- [WHAT IS EXPECTED]: Check each line of the listing for the word "expression" and report the ones that have it.

- [DATA FOR THIS TASK]:
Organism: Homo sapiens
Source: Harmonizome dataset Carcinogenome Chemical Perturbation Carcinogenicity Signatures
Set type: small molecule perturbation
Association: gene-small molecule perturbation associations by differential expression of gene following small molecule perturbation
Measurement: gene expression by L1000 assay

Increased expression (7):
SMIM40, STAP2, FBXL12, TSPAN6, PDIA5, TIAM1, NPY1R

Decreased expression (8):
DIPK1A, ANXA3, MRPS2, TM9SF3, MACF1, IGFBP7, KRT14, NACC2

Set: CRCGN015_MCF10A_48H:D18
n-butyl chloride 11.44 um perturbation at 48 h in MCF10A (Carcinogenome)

- [SOLUTION FOR THIS PROBLEM]:
Association: gene-small molecule perturbation associations by differential expression of gene following small molecule perturbation
Measurement: gene expression by L1000 assay
Increased expression (7):
Decreased expression (8):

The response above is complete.